In contrast, a conventional pistonic loudspeaker behaves like a point source and the presence of a boundary has a considerable effect on the frequency response as shown in Figure 3b due to interference between the incident and reflected waves. The upper frequency response (22 is measured in anechoic conditions and the lower frequency response (24) is measured in the presence of a reflecting boundary. The presence of a reflecting boundary significantly reduces the smoothness of the frequency response. The frequency response is determined by the proximity of the loudspeaker to the boundary.

Thus, one principal difference between distributed mode panel radiators and pistonic loudspeakers is the diffuse nature of the radiation field of a distributed mode acoustic radiator, which is responsible for their improved performance in areas such as boundary interaction and room coverage. Diffusivity may arise for a conventional pistonic loudspeaker in terms of the loudspeaker-room interface, where a diffuse field is created after multiple boundary reflections.

Figure 3c is a schematic illustration of the arrangement for measuring the lower frequency responses shown in Figures 3a and 3b, namely the frequency responses in the presence of a reflecting boundary (90) in the form of a hard flat wall. The loudspeaker (92) to be tested is placed close to the reflecting boundary (90) in a free

space (94) which has no other reflecting surfaces. A microphone (96) is positioned in front of the loudspeaker (92) to record the acoustic output from the loudspeaker (92).
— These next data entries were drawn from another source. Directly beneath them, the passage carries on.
EC 2.7.1.11: 6-phosphofructokinase (BRENDA) (part 14 of 15)
Reaction: ATP + D-fructose 6-phosphate = ADP + D-fructose 1,6-bisphosphate

Cloning:
- cloning of full length PFK-A cDNA, i.e. M-type PFK, from islet cDNA library; Rattus norvegicus [Ma 1996]
- expressed in a pfk-deficient Escherichia coli strain DF1020DE3; Oryctolagus cuniculus [Banaszak 2011]
- expressed in Escherichia coli; Streptomyces coelicolor, Thermococcus kodakarensis [Borodina 2008, Shakir 2020]
- expressed in Escherichia coli BL21(DE3) cells; Mycobacterium tuberculosis [Phong 2013]
- expressed in Escherichia coli RL257 cells; Geobacillus stearothermophilus [Mosser 2012]
- expressed in pfk-deficient Saccharomyces cerevisiae strain HD152-1D; Homo sapiens, Dictyostelium discoideum [Martinez-Costa 2012]
- expressed in Saccharomyces cerevisiae strain HD114-8D; Homo sapiens [Brueser 2012a, Brueser 2012b]
- expression C-type PFK in Escherichia coli; Mus musculus [Gunasekera 1999]
- expression in Escherichia coli; Geobacillus stearothermophilus, Dictyostelium discoideum, Thermotoga maritima, Amycolatopsis methanolica, Aeropyrum pernix, Bacillus methanolicus, Sporolactobacillus inulinus, Homo sapiens, Trypanosoma cruzi, Trypanosoma brucei brucei, Leishmania infantum [Byrnes 1994, Jagannatha Rao 1999, Ding 2001, Alves 2001, Hansen 2002, Ronimus 2001, Le 2017, Zheng 2017, Fernandes 2019]
- expression in Saccharomyces cerevisiae; Homo sapiens [Kloos 2014]
- expression of wild-type and G212V mutant PFK in Escherichia coli; Geobacillus stearothermophilus [Zhu 1995]
- expression of wild-type and mutant PFK in Escherichia coli; Escherichia coli [Zheng 1992]
- overexpression in Escherichia coli; Pseudoclostridium thermosuccinogenes [Koendjbiharie 2020]
- PFK-L; Gallus gallus [Seki 2006]
- PFK-M; Gallus gallus [Seki 2006]

Purification:
- 10% (w/v) PEG precipitation, DE52 column chromatography, Blue-Sepharose column chromatography, phosphocellulose column chromatography, and Superdex 200 gel filtration; Homo sapiens, Dictyostelium discoideum [Martinez-Costa 2012]
- 12% PEG6000 precipitation, ATP agarose column chromatography, DEAE-Sepharose column chromatography, phosphocellulose column chromatography, and Blue-Sepharose column chromatography; Sparus aurata [Mediavilla 2008]
- 2 immunologically distinct isozymes; Cucumis sativus [Botha 1988, Cawood 1988a]
- 3 isozymes from heart, brain or muscle, DEAE-Sepharose, ADP-agarose; Trachemys scripta [Brooks 1988]
- 52°C, ammonium sulfate, QAE-Sephadex, ultrafiltration; Rhodotorula glutinis [Zeidan 1981]
- acetone, protamine sulfate, Matrex-blue A, Sephacryl S-300, very rapid purification; Saccharomyces cerevisiae [Welch 1981]
- ammonium sulfate precipitation DEAE-Sephacel gel filtration and Bio-Gel filtration; Oryctolagus cuniculus [Jenkins 2011]
- ammonium sulfate, acetone, QAE-Sephadex, acid, QAE-Sephadex, hydroxyapatite; Escherichia coli [Kemerer 1975]
- ammonium sulfate, ATP-agarose, purification at pH 8.0 in the presence of antipain; Trypanosoma brucei [Cronin 1985]
- ammonium sulfate, Blue-Sepharose, density gradient centrifugation; Bombus atratus [Leite 1988]
- ammonium sulfate, Cibacron Blue F3G-A, gel filtration, ion-exchange; Saccharomyces cerevisiae [Hofmann 1982]
- ammonium sulfate, DEAE-cellulose, partial purification; Dunaliella marina [Kombrink 1982]
- ammonium sulfate, DEAE-cellulose, Sepharose CL-6B, Sephadex G-200; Triticum aestivum [Mahajan 1992]
- ammonium sulfate, DEAE-Sephadex, Sephadex G-200; Mus musculus [Ui 1982]
- ammonium sulfate, ethanol, DEAE-cellulose, Sephadex G-200; Cyprinus carpio, Oncorhynchus mykiss, Anguilla anguilla [Nagashima 1989]
- ammonium sulfate, Levafix blue, Resource Q, Phenyl-Sepharose; Amycolatopsis methanolica [Alves 2001]
- ammonium sulfate, phenyl-Sepharose; Rattus norvegicus [Ozawa 1985]
- ammonium sulfate, Sepharose 4b, DEAE-Sephacel; Auxenochlorella pyrenoidosa [Kelly 1985]
- ATP-Sepharose affinity chromatography; Lymantria dispar [Valaitis 1992]
- batch DEAE-cellulose, ammonium sulfate, heat, DEAE-cellulose, Blue Dextran; Homo sapiens [Layzer 1975]
- Blue Sepharose, ATP-Sepharose; Solanum lycopersicum [Isaac 1982]
- Cellulose-P, hydroxyapatite, ATP-agarose; Oncorhynchus mykiss [Su 1992]
- Cibacron Blue 3GA gel filtration, DE-52 column chromatography and ATP-N6-agarose column chromatography; Oryctolagus cuniculus [Banaszak 2011]
- Cibacron Blue F3GA affinity chromatography, ion-exchange, gel filtration; Bos taurus [Fukushima 1992]
- Cibacron Blue F3GA-Sephadex G75 gel filtration, Resource Q column chromatography, and BioSep SEC-S4000 gel filtration; Homo sapiens [Brueser 2012b]
- CM-Sephadex, calcium phosphate gel, Sephadex G-100, DEAE-Sephadex, hydroxyapatite; Clostridium pasteurianum [Gottschalk 1982]
- cytosolic PFK, ammonium sulfate, DEAE-Sephacel, Blue Sepharose, ATP-agarose; Spinacia oleracea [Hausler 1989a]
- DEAE Sepharose, Affi-gel blue; Rattus norvegicus [Nicolau 2000]
- DEAE-cellulose, ammonium sulfate, AMP-agarose; Fasciola hepatica [Kamemoto 1986]
- DEAE-cellulose, DEAE-Sephacel, ATP-Sepharose; Trypanosoma brucei [Nwagwu 1985]
- DEAE-cellulose, phosphocellulose, ammonium sulfate; Ascaris suum [Starling 1982]
- DEAE-Sepharose, ATP-agarose, Resource S; Desulfurococcus amylolyticus [Hansen 2000]
- gel filtration; Streptomyces coelicolor [Borodina 2008]
- heat treatment, ammonium sulfate, Cibacron blue F3GA, Sephacryl S-500; Rattus norvegicus [Kasten 1983]
- heat treatment, isopropanol, ammonium sulfate, DEAE-cellulose, crystallization; Clostridium pasteurianum [Uyeda 1975]
- heat, ammonium sulfate, DEAE-Sephadex A50, Sepharose 6B, high speed centrifugation; Gadus morhua [Leaver 1981]
- inclusion of adenosine 5'-(beta,gamma-imido)triphosphate is conducive to enzyme activitiy during the purification; Spinacia oleracea [Winkler 2007]
- isoforms I-IV, DEAE-Sephacel, Red-agarose, ATP-agarose, Mono Q; Solanum tuberosum [Kruger 1988]
- leukoplast PFK, acetone powder, DEAE-Sephacel, Mono Q, Phenyl-Sepharose; Ricinus communis [Knowles 1990]
- liver PFK, ammonium sulfate, DEAE-Sephadex, agarose chromatography; Oryctolagus cuniculus [Kemp 1975a]
- liver PFK, heat treatment, protamine sulfate, ammonium sulfate, Sephacryl S-400; Oryctolagus cuniculus [Zhao 1996]
- Mimetic Blue 1 column chromatography and Mono Q column chromatography; Geobacillus stearothermophilus [Mosser 2012]
- monomeric form PFK-III, ammonium sulfate, heat treatment, Sepharose 6B, DEAE-sephacel; Musa acuminata [Surendranathan 1990]
- muscle PFK, isopropanol, heat treatment, ammonium sulfate, crystalization; Oryctolagus cuniculus [Kemp 1975b]
- native enzyme can only be prepared in the presence of proteinase inhibitors; Rattus norvegicus [Khoja 1983]
- Ni-NTA column chromatography and gel filtration; Haloferax volcanii [Pickl 2014]
- Ni-NTA column chromatography and Superdex 200 gel filtration; Mycobacterium tuberculosis [Phong 2013]
- no isozymes; Monoraphidium minutum [Botha 1990]
- overexpressed PFK, DEAE-cellulose, Cibacron blue, hydroxyapatite; Escherichia coli [Shirakihara 1988]
- partial; Vigna mungo, Bacillus sp. (in: Bacteria), Bacillus licheniformis, Rana temporaria, Apis mellifera, Locusta migratoria, Aspergillus niger, Oceanimonas doudoroffii [Ashihara 1984, Marschke 1982, Krause 1990, Beinhauer 1987, Habison 1983, Baumann 1975, Mesojednik 2005]
- partial, solubilized with Triton X-100 or high ionic strength plus chelating agent; Tetrahymena pyriformis [Royt 1981]
- PEG 6000 precipitation at 3.5% and 14% (w/v) and Cibacron Blue F3G-A Sephadex G 100 gel filtration; Saccharomyces cerevisiae [Banaszak 2011]
- PEG 6000 precipitation, Resource Q column chromatography, and BioSep SEC-S4000 gel filtration; Homo sapiens, Oryctolagus cuniculus [Brueser 2012a]
- PFK I and PFK II, butyl-Sepharose, DEAE-Fractogel, Superose 6; Musa acuminata [Turner 2003]
- PFK1, Blue Dextran, heat denaturation, PFK2, Sepharose-Blue Dextran, hydroxyapatite, ammonium sulfate, Blue Dextran, heat denaturation; Escherichia coli [Kotlarz 1982]
- plastid PFK, acetone powder, DEAE-Sephacel, AMP-agarose, DEAE-Sepharose; Ricinus communis [Garland 1980]
- polyethylene glycol 6000, F3G-A-Sephadex, Resource Q; Schizosaccharomyces pombe [Reuter 2000]
- polyethylene glycol, ATP-agarose, Sephacryl S-300; Crassostrea virginica [Storey 1982]
- polyethylene glycol, Cibacron blue F 3G, Sepharose 6B, Resource Q, BioSil SEC 400; Kluyveromyces lactis [Bar 1997]
- protamine sulfate, ammonium sulfate, acetone, ammonium sulfate, Bio-Gel, DEAE-cellulose, hydroxyapatite; Saccharomyces cerevisiae [Stellwagen 1975]
- protamine sulfate, ammonium sulfate, Sephadex G-200, partial purification; Klebsiella aerogenes [Sapico 1969]
- protamine sulfate, Cibacron blue Sepharose, DEAE-Sephadex; Streptococcus thermophilus [Simon 1981]
- pseudo-affinity dye-ligand chromatography on Procion Blue H-5R-Sepharose; Komagataella pastoris [Kirchberger 2002]
- Q-Sepharose, ATP-agarose, Uno S1; Thermotoga maritima [Hansen 2002]
- QAE-Sepharose, partially purified; Homo sapiens [Durante 1995]
- recombinant C-type PFK, ATP-Sepharose; Mus musculus [Gunasekera 1999]
- recombinant PFK; Thermotoga maritima [Ding 2001]
- recombinant PFK, Bio-Scale Q5, gel filtration; Aeropyrum pernix [Hansen 2001]
- recombinant PFK, metal-affinity chromatography; Trypanosoma brucei [Keillor 2003]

The microphone (96) then sends an input signal to a spectrum analyser (98) which is sent to an amplifier (100).

The spectrum analyser (98) comprises an analysis section (97) and a signal generation section (99).

An object of the invention is to provide a method for the characterisation of the direct sound diffusivity for acoustic devices including both conventional pistonic and bending wave panel-form loudspeakers.

DISCLOSURE OF INVENTION According to a first aspect of the invention there is provided a method for obtaining a desired level of diffusivity of acoustic output from an acoustic device, comprising the steps of measuring at least two responses of the acoustic device, one response being a reference response, calculating the correlation between each measured response and the reference response, varying at least one parameter of the acoustic device, remeasuring the said at least two responses and calculating the correlation between the remeasured reference response and the other remeasured responses for each variation selecting the or each parameter of the acoustic device which gives a correlation closest to a predetermined optimum value so that the desired diffusivity is obtained.

Correlation is a measure of the correspondence between two signals and may be described by mathematical

functions. The optimum correlation value may approach zero, representing a decorrelated acoustic device, namely a diffuse source. Generally diffuse acoustic devices, including panel form bending wave types, exhibit responses where output at any one axis is decorrelated from that at any other axis. Alternatively the optimum correlation value may approach one, representing a non-diffuse source.

Conventional cone type speakers have a correlated sound output since they act as relatively small sources and their energy is largely phase continuous over a quite wide directional angle. When a boundary is presented nearby to the speaker, a clear reflected acoustic image of the source results, which for an observer or listener provides a second signal additional to the first direct sound from the source. The second signal is phase shifted by its longer path relative to the original source signal and thus interferes destructively with the original source signal. This may result in periodic, harmonically related gaps in the spectrum and a consequent loss of information.

Previous attempts to minimise such performance impairment increase the directionality of the speaker so as to increase the ratio of direct path length to reflected path length. Alternatively, complex and costly diffusers may be applied to the boundary to provide a diffuse reflection, which is thus decorrelated from the direct signal and results in less harmful effects.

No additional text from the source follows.